Contents
1967
Chapter 1
Chapter 2
Chapter 3
Chapter 4
Chapter 5
Chapter 6
Chapter 7
Chapter 8
Chapter 9
Chapter 10
Chapter 11
Chapter 12
Chapter 13
Chapter 14
Chapter 15
Chapter 16
Chapter 17
Chapter 18
Chapter 19
Chapter 20
Chapter 21
Chapter 22
Chapter 23
December 1969
Chapter 24
About Cynthia Voigt
WITH
MANY THANKS,
TO MY MOTHER
&
FATHER
Runners
and track fans
will undoubtedly notice
that I have taken liberties
with the order of the sports year.
I hope they will, despite
this, permit me
the story.
1967
The time you won your town the race
We chaired you through the marketplace.
Man and boys stood cheering by
As home we brought you, shoulder
high.
CHAPTER 1
Bullet was angry. He crashed his supper plate and milk glass down beside the sink and walked out of the kitchen.
Where did the old man think he got off?
On the back porch he pulled off the oxford shirt and khakis he’d put on for dinner, stripping down to the shorts and T-shirt he wore underneath. He was angry, good and angry. He was mad, good and mad. Bad and mad, bad mad . . . His feet picked up the rhythm of his anger.
He pounded down the path through the vegetable garden, heading for the water. He was PO’d, pissed off, he was royally pissed off, and he didn’t care what they thought. He didn’t give a royal fart for the two of them sitting at that table back in the kitchen. Bullet made his hands into fists, brought his knees up high and stomped his feet into the dirt of the path. The way the old man talked to him, it made him mad.
Where did he think he got off talking to him like that—as if he still thought he could make Bullet do anything. The guy was book smart but life stupid, trying to box Bullet in with— As if he could make him do anything.
If it came to a fight he knew he could whip the old man with one hand, with no hands the way he felt now, just hitting at the old guy with his head and kicking—and his teeth too. Bullet was seventeen, even if he didn’t have the license to prove it, because he wasn’t allowed to get a license; seventeen and he’d wear his hair any damned way he wanted to. Angry enough to rip tendons out of the old man’s arms with his teeth if all of his other weapons were lost.
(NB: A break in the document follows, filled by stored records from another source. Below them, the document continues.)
Organism: Homo sapiens
Source: KEA3, ARCHS4.coexp library
Content: genes co-expressed with the kinase across public RNA-seq samples

Co-expressed genes (300):
ABCC1, ACAP2, ACIN1, ACTR2, ACTR3, ADAR, AHNAK, AKT1, ANKHD1-EIF4EBP3, ANKRD52, ANP32A, AP2B1, APH1A, APLP2, ARAP1, ARCN1, ARF3, ARHGAP30, ARHGAP35, ARHGEF2, ASXL2, ATP11B, ATP13A3, ATXN1L, ATXN2L,
ATXN7L3, B4GALT5, BAG6, BAZ2A, BCL9L, BLTP2, CAB39, CALR, CANT1, CANX, CAPNS1, CAPRIN1, CBL, CCAR2, CDKN1B, CERS2, CHD3, CHMP4B, CHST11, CHST15, CLTC, CMTR1, CNOT1, CPSF7, CPT1A,
CSDE1, CSF2RB, CSK, CTDNEP1, CTSS, DCAF15, DIAPH1, DLST, DNAJC13, DNM2, DOCK2, DOCK8, DVL3, EEF2, EHBP1L1, EIF4B, EIF4G1, EIF4H, ELF4, ELK4, EP300, ERAP1, ERBIN, ERGIC1, ESYT1,
ESYT2, ETS1, EVI2B, FAM120A, FAM168B, FBRS, FLII, FMNL1, FUS, GANAB, GATA3, GATAD2A, GCN1, GLYR1, GMIP, GNA13, GNAI2, GNB1, GNB2, GNS, GPR107, GRINA, GRK2, GRK6, GSE1,
GSK3B, GSPT1, GTF2I, HCFC1, HDGF, HIPK1, HIRA, HNRNPA3, HNRNPK, HNRNPL, HNRNPU, HNRNPUL1, HNRNPUL2, HNRNPUL2-BSCL2, HUWE1, HYOU1, IGF2R, IKZF1, IL17RA, INCENP, INPPL1, IPO7, IQGAP1, ISY1-RAB43, JADE2,
KDM1B, KDM2A, KDM3B, KDM5C, KHNYN, KHSRP, KLF13, KMT2D, KPNB1, LAMP1, LARP1, LASP1, LCP1, LDB1, LMNB1, LRRC59, LSM14B, LYN, MAML1, MAP3K3, MAPK14, MAPKAPK2, MARK2, MBD2, MBNL1,
MCL1, MDFIC, MED12, MED13, MED13L, MEGF9, MNDA, MOGS, MPEG1, MSN, MTA2, MTPN, MYH9, MYO9B, NACC1, NADK, NBEAL2, NCF2, NIBAN1, NIN, NOP9, NOTCH2, NRAS, NUFIP2, NUP210,
OGFRL1, OSBPL8, PABPC1, PACS1, PANK3, PATL1, PBX2, PCBP1, PCBP2, PCNX3, PCYT1A, PDS5A, PHF2, PICALM, PIEZO1, PKN1, POM121, PPP1R18, PPP1R9B, PPP3R1, PPP6R1, PPTC7, PREX1, PRKACA, PRKCSH,
PRLR, PRPF8, PRRC2A, PRRC2B, PTBP3, PTPN11, PTPRC, PTPRJ, PURB, PXN, RAB1B, RAB35, RAB5B, RAB5C, RAD23B, RAPGEF1, RARA, RASSF2, RASSF3, RAVER1, RCOR1, RNF169, RXRA, SBNO2, SEC14L1,
SEC16A, SEC24C, SEC61A1, SEPTIN9, SETD1B, SF1, SF3A1, SF3B2, SH3BP1, SH3BP5L, SLC12A6, SLC6A6, SMAP2, SMARCD2, SMCHD1, SMCR8, SMG7, SP1, SRRM2, SSH2, STAT5B, STAT6, STK10, STRN, SUN2,
SUPT6H, SZRD1, TAF15, TAP2, TATDN2, TCF20, TET3, TGFB1, TGOLN2, TLN1, TLR4, TLR8, TMEM123, TMEM131, TMEM164, TOP1, TPT1, TRIM25, TRIP12, TRRAP, TXNIP, U2AF2, UBA1, UBE2Z, UBN1,
UBP1, UBQLN1, UBTF, UHMK1, UPF1, USP32, USP7, VASP, WDR1, WDR26, WDR82, WDTC1, WIPF1, WNK1, WWC3, XPO6, XPOT, YBX1, ZBTB7B, ZDHHC20, ZDHHC5, ZDHHC7, ZFP91, ZNF217, ZNF664

Kinase: PAK2 (p21 (RAC1) activated kinase 2)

And he could do it too. Only he couldn’t, because there never was a real fight between them. Just these petty boxing-in orders. Well, he picked and chose what orders he’d follow, he’d learned a while back how to do that. It wasn’t easy, that learning, but nobody said growing up wasn’t going to hurt.
He came to the dock and stopped. His chest was heaving: he’d taken the quarter mile at a full run and that was stupid. Bad enough that he had to do his running on a full stomach—because his father wanted dinner at 5:30 exactly, and everybody he was feeding at the table to eat. Bullet couldn’t do anything about that, but he knew better than to start out at full force. You were supposed to loosen up slowly, and now he’d have to rest before he started his evening run. This was his third year running cross-country, he shouldn’t be making that kind of mistake. He stood at the end of the dock, listening to his heartbeat slow, letting his muscles ease down.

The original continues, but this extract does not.